OSHA Launches Probe Into Collapse At Tornado-Struck Amazon Warehouse
The Department of Labor's workplace safety arm is investigating the collapse of an Amazon warehouse that caused the deaths of six workers during a tornado that ripped through six states and caused historic levels of devastation.
The Occupational Safety and Health Administration has launched a probe into the catastrophe that is legally required to be completed in six months, Reuters reports. The Amazon facility that sustained a direct hit from a tornado on Friday was a last-mile distribution center known as a delivery station in the town of Edwardsville, Illinois, from which 45 people were confirmed to have escaped alive.
The Edwardsville facility, one of three Amazon operates in the town, opened last July with 40-foot-high walls made of 11-inch-thick concrete — walls that buckled inward under the force of winds that reached at least 158 miles per hour at their peak, qualifying it as an EF-3 tornado according to the National Weather Service, The New York Times reports. It was one of several tornadoes that made landfall Friday, with others causing damage as far south as Mississippi and as far west as Missouri and Arkansas.
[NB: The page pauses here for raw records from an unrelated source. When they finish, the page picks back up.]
S43_minglc_871_04-11-2021 (andreas-wagner-uzh/community-assembly-2022): genome-scale metabolic model of an organism or community that the file does not name
File S43_minglc_871_04-11-2021.xml in the GitHub repository andreas-wagner-uzh/community-assembly-2022.

The model has 2163 reactions, 5616 metabolites and 0 genes. Metabolites by compartment: cytosol 4836, periplasm 447, extracellular space 333.
The model file names no subsystems; reactions are grouped by the subsystem or pathway that their identifiers have in BiGG, VMH, KEGG or MetaCyc.

Subsystems (reactions, genes):
- Transport: 775, 0
- Reactions with no subsystem: 732, 0
- Exchange and demand reactions: 315, 0
- Tyrosine metabolism: 14, 0
- Arginine and proline metabolism: 13, 0
- Benzoate degradation: 13, 0
- Cysteine and methionine metabolism: 12, 0
- Glycine, serine and threonine metabolism: 11, 0
- Phenylalanine metabolism: 10, 0
- Purine metabolism: 8, 0
- Histidine metabolism: 8, 0
- Pyruvate metabolism: 8, 0
- Fructose and mannose metabolism: 8, 0
- Ascorbate and aldarate metabolism: 8, 0
- Sulfur metabolism: 7, 0
- Methane metabolism: 7, 0
- Pentose and glucuronate interconversions: 7, 0
- Aminobenzoate degradation: 7, 0
- Alanine, aspartate and glutamate metabolism: 6, 0
- Nicotinate and nicotinamide metabolism: 6, 0
- C5-Branched dibasic acid metabolism: 6, 0
- Glycolysis / Gluconeogenesis: 6, 0
- One carbon pool by folate: 6, 0
- Pentose phosphate pathway: 6, 0
- Tryptophan metabolism: 6, 0
- Caffeine metabolism: 5, 0
- Phenylpropanoid biosynthesis: 5, 0
- Amino sugar and nucleotide sugar metabolism: 5, 0
- Folate biosynthesis: 5, 0
- Riboflavin metabolism: 5, 0
- Glyoxylate and dicarboxylate metabolism: 4, 0
- Valine, leucine and isoleucine biosynthesis: 4, 0
- Glycerophospholipid metabolism: 4, 0
- Lysine biosynthesis: 4, 0
- Toluene degradation: 4, 0
- Primary bile acid biosynthesis: 4, 0
- Flavonoid biosynthesis: 4, 0
- Chlorocyclohexane and chlorobenzene degradation: 4, 0
- Pantothenate and CoA biosynthesis: 4, 0
- Pyrimidine metabolism: 4, 0
- Propanoate metabolism: 4, 0
- Steroid hormone biosynthesis: 4, 0
- Vitamin B6 metabolism: 3, 0
- Chloroalkane and chloroalkene degradation: 3, 0
- Ubiquinone and other terpenoid-quinone biosynthesis: 3, 0
- Butanoate metabolism: 3, 0
- Carotenoid biosynthesis: 3, 0
- Porphyrin and chlorophyll metabolism: 2, 0
- Tropane, piperidine and pyridine alkaloid biosynthesis: 2, 0
- Terpenoid backbone biosynthesis: 2, 0
- glycolate and glyoxylate degradation III: 2, 0
- Citrate cycle (TCA cycle): 2, 0
- Retinol metabolism: 2, 0
- beta-Alanine metabolism: 2, 0
- Starch and sucrose metabolism: 2, 0
- N-methyl-Δ1-pyrrolinium cation biosynthesis: 2, 0
- Isoflavonoid biosynthesis: 2, 0
- Cyanoamino acid metabolism: 2, 0
- Carbon fixation pathways in prokaryotes: 2, 0
- Glycerolipid metabolism: 2, 0
- Phenylalanine, tyrosine and tryptophan biosynthesis: 2, 0
- Isoquinoline alkaloid biosynthesis: 1, 0
- L-tyrosine degradation IV (to 4-methylphenol): 1, 0
- Galactose metabolism: 1, 0
- D-Alanine metabolism: 1, 0
- Nitrogen metabolism: 1, 0
- superpathway of pentose and pentitol degradation: 1, 0
- Biosynthesis of siderophore group nonribosomal peptides: 1, 0
- L-proline biosynthesis IV: 1, 0
- Atrazine degradation: 1, 0
- propene degradation: 1, 0
- Carbon fixation in photosynthetic organisms: 1, 0
- Polycyclic aromatic hydrocarbon degradation: 1, 0
- Caprolactam degradation: 1, 0
- rosmarinic acid biosynthesis I: 1, 0
- Thiamine metabolism: 1, 0
- Phosphonate and phosphinate metabolism: 1, 0
- Xylene degradation: 1, 0
- phytyl diphosphate biosynthesis: 1, 0
- Valine, leucine and isoleucine degradation: 1, 0
- L-idonate degradation: 1, 0
- 1,2-propanediol biosynthesis from lactate (engineered): 1, 0
- DDT degradation: 1, 0
- adenosylcobalamin biosynthesis II (aerobic): 1, 0
- D-Arginine and D-ornithine metabolism: 1, 0
- superoxide radicals degradation: 1, 0
- L-proline biosynthesis II (from arginine): 1, 0
- ophiobolin F biosynthesis: 1, 0
- Spodoptera littoralis pheromone biosynthesis: 1, 0
- 4-chlorocatechol degradation: 1, 0
- Lysine degradation: 1, 0
- beta-alanine biosynthesis II: 1, 0
- conversion of succinate to propanoate: 1, 0
- ketogluconate metabolism: 1, 0
- acetyl-CoA fermentation to butanoate II: 1, 0
- Styrene degradation: 1, 0
- acetyl-CoA biosynthesis II (NADP-dependent pyruvate dehydrogenase): 1, 0
- Fatty acid elongation: 1, 0
- sulfur oxidation II (Fe+3-dependent): 1, 0
- hydrogen oxidation III (anaerobic, NADP): 1, 0
- L-lysine degradation VI: 1, 0
- catechol degradation to beta-ketoadipate: 1, 0
- Polyketide sugar unit biosynthesis: 1, 0

Biomass reaction ECOLI_1_Biomass: H2O [cytosol] + ATP [cytosol] + NAD [cytosol] + NADP [cytosol] + CoA [cytosol] + FAD [cytosol] + Pyridoxal phosphate [cytosol] + S-Adenosyl-L-methionine [cytosol] + Fe2+ [cytosol] + L-Glutamate [cytosol] + Heme [cytosol] + Manganese [cytosol] + Glycine [cytosol] + Zn2+ [cytosol] + L-Alanine [cytosol] + GTP [cytosol] + L-Lysine [cytosol] + L-Aspartate [cytosol] + Sulfate [cytosol] + L-Arginine [cytosol] + CTP [cytosol] + L-Glutamine [cytosol] + L-Serine [cytosol] + TPP [cytosol] + L-Methionine [cytosol] + UTP [cytosol] + Ca2+ [cytosol] + L-Tryptophan [cytosol] + L-Phenylalanine [cytosol] + L-Tyrosine [cytosol] + L-Cysteine [cytosol] + Tetrahydrofolate [cytosol] + C00115 [cytosol] + L-Leucine [cytosol] + dATP [cytosol] + L-Histidine [cytosol] + 5-10-Methylenetetrahydrofolate [cytosol] + L-Proline [cytosol] + L-Asparagine [cytosol] + Co2+ [cytosol] + L-Valine [cytosol] + L-Threonine [cytosol] + 10-Formyltetrahydrofolate [cytosol] + K+ [cytosol] + Riboflavin [cytosol] + dGTP [cytosol] + Mg [cytosol] + L-Isoleucine [cytosol] + dCTP [cytosol] + TTP [cytosol] + Siroheme [cytosol] + NH3 [cytosol] + C03543 [cytosol] + 2-Octaprenyl-6-hydroxyphenol [cytosol] + kdo2-lipid iva [extracellular space] + Molybdate [cytosol] + cu2 [cytosol] + fe3 [cytosol] + murein5px4p [periplasm] + Phosphatidylethanolamine (dihexadecanoyl, n-C16:0) [cytosol] + pe160 [periplasm] + Phosphatidylethanolamine (dihexadec-9enoyl, n-C16:1) [cytosol] + pe161 [periplasm] => ADP [cytosol] + Phosphate [cytosol] + PPi [cytosol] + H+ [cytosol]

Biomass reaction E. coli biomass objective function (iJO1366) - WT - with 53.95 GAM estimate: 0.000223 2-Demethylmenaquinol 8 [cytosol] + 2.5e-05 [2Fe-2S] iron-sulfur cluster [cytosol] + 0.000248 [4Fe-4S] iron-sulfur cluster [cytosol] + 48.7529 H2O [cytosol] + 54.12 ATP [cytosol] + 0.001787 NAD [cytosol] + 4.5e-05 NADH [cytosol] + 0.000335 NADPH [cytosol] + 0.000112 NADP [cytosol] + 0.000168 CoA [cytosol] + 0.000223 FAD [cytosol] + 0.000223 Pyridoxal phosphate [cytosol] + 0.000223 S-Adenosyl-L-methionine [cytosol] + 0.006388 Fe2+ [cytosol] + 0.000279 Acetyl-CoA [cytosol] + 0.255712 L-Glutamate [cytosol] + 0.000223 Heme [cytosol] + 0.000658 Manganese [cytosol] + 0.595297 Glycine [cytosol] + 0.000324 Zn2+ [cytosol] + 0.499149 L-Alanine [cytosol] + 0.209121 GTP [cytosol] + 0.333448 L-Lysine [cytosol] + 0.234232 L-Aspartate [cytosol] + 0.000223 GSH [cytosol] + 0.004126 Sulfate [cytosol] + 0.28742 L-Arginine [cytosol] + 0.129799 CTP [cytosol] + 0.255712 L-Glutamine [cytosol] + 0.209684 L-Serine [cytosol] + 0.000223 TPP [cytosol] + 0.149336 L-Methionine [cytosol] + 0.140101 UTP [cytosol] + 0.004952 Ca2+ [cytosol] + 0.055234 L-Tryptophan [cytosol] + 0.180021 L-Phenylalanine [cytosol] + 0.133993 L-Tyrosine [cytosol] + 3.1e-05 Malonyl-CoA [cytosol] + 9.8e-05 Succinyl-CoA [cytosol] + 0.088988 L-Cysteine [cytosol] + 0.000223 Tetrahydrofolate [cytosol] + 2e-06 btn [cytosol] + 0.437778 L-Leucine [cytosol] + 0.024805 dATP [cytosol] + 0.03327 Putrescine [cytosol] + 0.092056 L-Histidine [cytosol] + 0.000223 5-10-Methylenetetrahydrofolate [cytosol] + 0.214798 L-Proline [cytosol] + 0.234232 L-Asparagine [cytosol] + 2.4e-05 Co2+ [cytosol] + 0.154187 glycogen [cytosol] + 0.411184 L-Valine [cytosol] + 0.246506 L-Threonine [cytosol] + 0.000223 adocbl [cytosol] + 0.000223 10-Formyltetrahydrofolate [cytosol] + 0.18569 K+ [cytosol] + 0.000223 chor [cytosol] + 0.000223 Riboflavin [cytosol] + 0.025612 dGTP [cytosol] + 0.000307 ni2 [cytosol] + 0.008253 Mg [cytosol] + 0.006744 Spermidine [cytosol] + 0.000223 QH2 [cytosol] + 0.282306 L-Isoleucine [cytosol] + 0.000223 5mthf [cytosol] + 0.025612 dCTP [cytosol] + 0.024805 TTP [cytosol] + 0.004952 cl [cytosol] + 0.000223 Siroheme [cytosol] + 0.012379 NH3 [cytosol] + 5.5e-05 udcpdp [cytosol] + 0.000223 Menaquinol [cytosol] + 7e-06 Molybdate [cytosol] + 0.000116 Bis-molybdopterin guanine dinucleotide [cytosol] + 0.002944 clpn160 [periplasm] + 0.00229 clpn161 [periplasm] + 0.00118 clpn181 [periplasm] + 0.008151 colipa [extracellular space] + 0.000674 cu2 [cytosol] + 0.000223 Enterochelin [cytosol] + 0.007428 fe3 [cytosol] + 0.000223 Heme O C49H56FeN4O5 [cytosol] + 3e-06 Lipoate (protein bound) [cytosol] + 7e-06 Molybdopterin cytosine dinucleotide [cytosol] + 7e-06 Molybdopterin guanine dinucleotide [cytosol] + 0.001345 murein3p3p [periplasm] + 0.000605 murein3px4p [periplasm] + 0.005381 murein4p4p [periplasm] + 0.005448 murein4px4p [periplasm] + 0.000673 murein4px4px4p [periplasm] + 0.012366 Phosphatidylethanolamine (dihexadecanoyl, n-C16:0) [cytosol] + 0.031798 pe160 [periplasm] + 0.009618 Phosphatidylethanolamine (dihexadec-9enoyl, n-C16:1) [cytosol] + 0.024732 pe161 [periplasm] + 0.004957 Phosphatidylethanolamine (dioctadec-11-enoyl, n-C18:1) [cytosol] + 0.012747 pe181 [periplasm] + 0.005707 Phosphatidylglycerol (dihexadecanoyl, n-C16:0) [cytosol] + 0.004892 pg160 [periplasm] + 0.004439 Phosphatidylglycerol (dihexadec-9-enoyl, n-C16:1) [cytosol] + 0.003805 pg161 [periplasm] + 0.002288 Phosphatidylglycerol (dioctadec-11-enoyl, n-C18:1) [cytosol] + 0.001961 pg181 [periplasm] => 53.95 ADP [cytosol] + 53.9459 Phosphate [cytosol] + 0.749831 PPi [cytosol] + 53.95 H+ [cytosol]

The collapse of another industrial building, a factory producing scented candles in Mayfield, Kentucky, caused an even greater loss of life during the extreme weather event, with eight fatalities among workers, Reuters reports. More than 70 people were killed on Friday in Kentucky alone, as 1,000-plus homes were destroyed in the path of the tornado that also felled the two industrial facilities, making it the most destructive national disaster in the state's history, Gov. Andy Beshear said at a press conference, the Times reports.
With their wide footprints and high, single-story walls, warehouses like the Amazon center are among the most vulnerable buildings to the wind damage wrought by tornadoes. Compounding matters are reports from workers in both the Amazon and Mayfield facilities that management discouraged them from leaving the buildings to find shelter when tornado alerts sounded on their phones minutes before impact, Reuters reports.
Amazon warehouse workers from across the country have said on social media in the days since the tornado that they have rarely, if ever, received workplace training on disaster preparedness or run drills for fires, tornadoes and other such events, The Intercept reports. A spokesperson for Amazon told Reuters that the company is cooperating with the OSHA investigation, adding that it is standard protocol for any workplace fatality.